SUPPLIED RECORDS: Begin

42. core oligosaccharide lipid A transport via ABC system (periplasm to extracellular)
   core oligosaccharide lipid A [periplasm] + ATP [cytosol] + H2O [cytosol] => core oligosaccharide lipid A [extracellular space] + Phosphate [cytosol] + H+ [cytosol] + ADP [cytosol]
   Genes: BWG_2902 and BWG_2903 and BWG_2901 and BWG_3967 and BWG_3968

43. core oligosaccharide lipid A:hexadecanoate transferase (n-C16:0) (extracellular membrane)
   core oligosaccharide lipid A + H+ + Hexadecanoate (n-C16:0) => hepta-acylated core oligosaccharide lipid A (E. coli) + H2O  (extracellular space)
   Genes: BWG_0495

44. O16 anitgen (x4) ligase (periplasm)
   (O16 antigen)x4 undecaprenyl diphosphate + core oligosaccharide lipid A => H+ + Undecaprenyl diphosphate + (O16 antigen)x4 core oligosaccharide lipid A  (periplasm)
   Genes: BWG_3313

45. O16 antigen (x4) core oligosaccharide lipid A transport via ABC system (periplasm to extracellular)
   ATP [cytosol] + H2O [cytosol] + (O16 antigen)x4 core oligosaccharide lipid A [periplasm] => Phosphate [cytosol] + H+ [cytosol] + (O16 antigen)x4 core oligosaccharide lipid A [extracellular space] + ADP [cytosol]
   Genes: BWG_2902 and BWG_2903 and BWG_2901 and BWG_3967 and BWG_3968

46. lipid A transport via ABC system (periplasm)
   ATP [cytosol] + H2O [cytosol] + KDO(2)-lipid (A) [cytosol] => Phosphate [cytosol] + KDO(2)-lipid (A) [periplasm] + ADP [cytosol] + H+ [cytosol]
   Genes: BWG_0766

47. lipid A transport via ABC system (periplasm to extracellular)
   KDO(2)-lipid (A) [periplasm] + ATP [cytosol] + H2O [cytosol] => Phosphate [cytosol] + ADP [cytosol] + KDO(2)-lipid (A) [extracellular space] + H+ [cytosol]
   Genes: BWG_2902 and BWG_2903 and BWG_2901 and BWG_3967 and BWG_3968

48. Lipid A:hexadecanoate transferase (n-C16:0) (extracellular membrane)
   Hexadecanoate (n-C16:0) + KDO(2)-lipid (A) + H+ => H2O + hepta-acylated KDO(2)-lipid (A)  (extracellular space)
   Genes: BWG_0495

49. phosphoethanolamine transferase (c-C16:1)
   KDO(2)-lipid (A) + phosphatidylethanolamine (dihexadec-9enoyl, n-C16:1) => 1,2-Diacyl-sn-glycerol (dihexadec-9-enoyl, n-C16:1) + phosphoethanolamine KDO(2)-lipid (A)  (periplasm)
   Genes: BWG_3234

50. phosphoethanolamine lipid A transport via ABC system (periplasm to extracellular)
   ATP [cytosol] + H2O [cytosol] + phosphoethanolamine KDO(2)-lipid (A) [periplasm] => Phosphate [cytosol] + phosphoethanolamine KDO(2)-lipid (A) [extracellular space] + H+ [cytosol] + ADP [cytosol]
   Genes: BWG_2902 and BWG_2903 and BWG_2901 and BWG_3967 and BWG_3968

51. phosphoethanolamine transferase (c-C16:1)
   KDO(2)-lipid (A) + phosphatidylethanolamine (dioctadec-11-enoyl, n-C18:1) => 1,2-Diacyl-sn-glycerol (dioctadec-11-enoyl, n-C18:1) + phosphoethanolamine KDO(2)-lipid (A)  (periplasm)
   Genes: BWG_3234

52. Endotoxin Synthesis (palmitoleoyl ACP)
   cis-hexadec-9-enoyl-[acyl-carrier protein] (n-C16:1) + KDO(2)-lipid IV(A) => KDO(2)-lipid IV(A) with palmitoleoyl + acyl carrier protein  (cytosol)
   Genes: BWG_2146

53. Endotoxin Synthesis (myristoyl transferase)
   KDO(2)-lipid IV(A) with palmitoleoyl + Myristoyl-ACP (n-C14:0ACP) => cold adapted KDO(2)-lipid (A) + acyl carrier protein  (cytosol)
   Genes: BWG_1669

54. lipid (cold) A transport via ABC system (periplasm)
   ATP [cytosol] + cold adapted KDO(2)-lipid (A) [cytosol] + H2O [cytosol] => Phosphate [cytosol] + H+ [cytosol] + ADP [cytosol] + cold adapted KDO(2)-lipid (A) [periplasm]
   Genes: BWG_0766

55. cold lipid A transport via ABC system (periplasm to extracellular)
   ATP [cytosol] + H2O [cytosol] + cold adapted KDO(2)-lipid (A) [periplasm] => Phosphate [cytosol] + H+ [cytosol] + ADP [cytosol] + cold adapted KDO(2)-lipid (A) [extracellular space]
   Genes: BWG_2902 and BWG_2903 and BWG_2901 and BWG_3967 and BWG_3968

SUPPLIED RECORDS: End
SUPPLIED RECORDS: Begin

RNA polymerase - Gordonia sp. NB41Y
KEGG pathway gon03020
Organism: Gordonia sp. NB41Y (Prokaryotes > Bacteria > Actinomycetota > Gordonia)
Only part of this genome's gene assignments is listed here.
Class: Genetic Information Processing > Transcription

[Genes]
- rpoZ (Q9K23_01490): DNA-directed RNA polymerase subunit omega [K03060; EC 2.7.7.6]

SUPPLIED RECORDS: End
SUPPLIED RECORDS: Begin

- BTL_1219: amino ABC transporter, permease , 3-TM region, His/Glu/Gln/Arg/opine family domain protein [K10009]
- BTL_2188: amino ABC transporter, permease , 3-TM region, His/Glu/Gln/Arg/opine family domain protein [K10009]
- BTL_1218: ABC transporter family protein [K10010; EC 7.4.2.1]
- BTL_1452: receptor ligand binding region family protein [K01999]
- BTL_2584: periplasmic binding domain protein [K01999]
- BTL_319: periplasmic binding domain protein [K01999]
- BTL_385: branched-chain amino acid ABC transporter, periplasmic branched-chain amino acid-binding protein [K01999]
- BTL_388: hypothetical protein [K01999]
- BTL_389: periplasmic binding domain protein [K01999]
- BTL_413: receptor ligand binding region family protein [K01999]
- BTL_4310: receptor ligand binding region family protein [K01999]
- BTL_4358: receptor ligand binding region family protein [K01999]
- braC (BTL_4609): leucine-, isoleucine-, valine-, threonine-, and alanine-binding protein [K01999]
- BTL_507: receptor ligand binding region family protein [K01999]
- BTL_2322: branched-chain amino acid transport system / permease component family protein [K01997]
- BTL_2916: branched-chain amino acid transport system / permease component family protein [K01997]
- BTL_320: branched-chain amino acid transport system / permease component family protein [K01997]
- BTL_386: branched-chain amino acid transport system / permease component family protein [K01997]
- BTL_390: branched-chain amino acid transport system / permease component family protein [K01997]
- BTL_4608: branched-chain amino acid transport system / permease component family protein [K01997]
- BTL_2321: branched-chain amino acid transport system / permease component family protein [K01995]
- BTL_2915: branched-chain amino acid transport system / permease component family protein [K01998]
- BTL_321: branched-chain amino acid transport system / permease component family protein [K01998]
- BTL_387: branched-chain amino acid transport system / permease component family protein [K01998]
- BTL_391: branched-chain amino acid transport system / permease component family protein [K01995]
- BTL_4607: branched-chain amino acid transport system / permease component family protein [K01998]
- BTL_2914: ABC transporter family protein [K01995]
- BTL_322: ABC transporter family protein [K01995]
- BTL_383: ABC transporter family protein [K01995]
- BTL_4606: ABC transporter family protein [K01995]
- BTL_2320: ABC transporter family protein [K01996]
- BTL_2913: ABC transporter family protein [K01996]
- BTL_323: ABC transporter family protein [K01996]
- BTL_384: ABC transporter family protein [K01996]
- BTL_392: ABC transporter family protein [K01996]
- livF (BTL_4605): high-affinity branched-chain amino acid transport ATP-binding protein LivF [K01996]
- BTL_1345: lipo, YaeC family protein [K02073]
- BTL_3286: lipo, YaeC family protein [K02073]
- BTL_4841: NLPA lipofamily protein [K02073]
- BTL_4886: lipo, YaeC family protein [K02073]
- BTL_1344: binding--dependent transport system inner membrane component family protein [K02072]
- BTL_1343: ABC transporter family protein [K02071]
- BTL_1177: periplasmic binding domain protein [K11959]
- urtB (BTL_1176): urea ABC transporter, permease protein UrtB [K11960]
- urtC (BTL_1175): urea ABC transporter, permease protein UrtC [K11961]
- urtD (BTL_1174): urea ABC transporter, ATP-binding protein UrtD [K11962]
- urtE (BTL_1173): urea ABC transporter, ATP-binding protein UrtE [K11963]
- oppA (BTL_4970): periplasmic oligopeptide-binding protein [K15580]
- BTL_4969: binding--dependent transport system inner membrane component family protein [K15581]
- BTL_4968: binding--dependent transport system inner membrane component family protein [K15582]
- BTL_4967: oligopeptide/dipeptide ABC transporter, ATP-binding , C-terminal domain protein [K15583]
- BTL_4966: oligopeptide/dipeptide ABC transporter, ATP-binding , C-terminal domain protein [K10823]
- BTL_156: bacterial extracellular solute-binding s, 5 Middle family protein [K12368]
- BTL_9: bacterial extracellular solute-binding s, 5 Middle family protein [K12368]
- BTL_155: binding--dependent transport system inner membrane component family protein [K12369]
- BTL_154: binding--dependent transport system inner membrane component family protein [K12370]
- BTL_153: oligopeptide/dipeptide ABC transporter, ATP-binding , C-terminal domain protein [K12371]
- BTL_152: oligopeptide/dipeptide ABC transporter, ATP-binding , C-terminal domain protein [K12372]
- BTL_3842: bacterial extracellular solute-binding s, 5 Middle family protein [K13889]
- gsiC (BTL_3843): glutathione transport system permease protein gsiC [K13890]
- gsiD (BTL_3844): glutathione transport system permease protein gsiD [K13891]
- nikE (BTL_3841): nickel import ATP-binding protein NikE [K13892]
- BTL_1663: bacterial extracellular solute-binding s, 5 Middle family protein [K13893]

SUPPLIED RECORDS: End

Out of the data above, give again only the lines starting at the one holding "42. core oligosaccharide" and ending at the one holding "core oligosaccharide lipid A [periplasm] +", unchanged.

42. core oligosaccharide lipid A transport via ABC system (periplasm to extracellular)
   core oligosaccharide lipid A [periplasm] + ATP [cytosol] + H2O [cytosol] => core oligosaccharide lipid A [extracellular space] + Phosphate [cytosol] + H+ [cytosol] + ADP [cytosol]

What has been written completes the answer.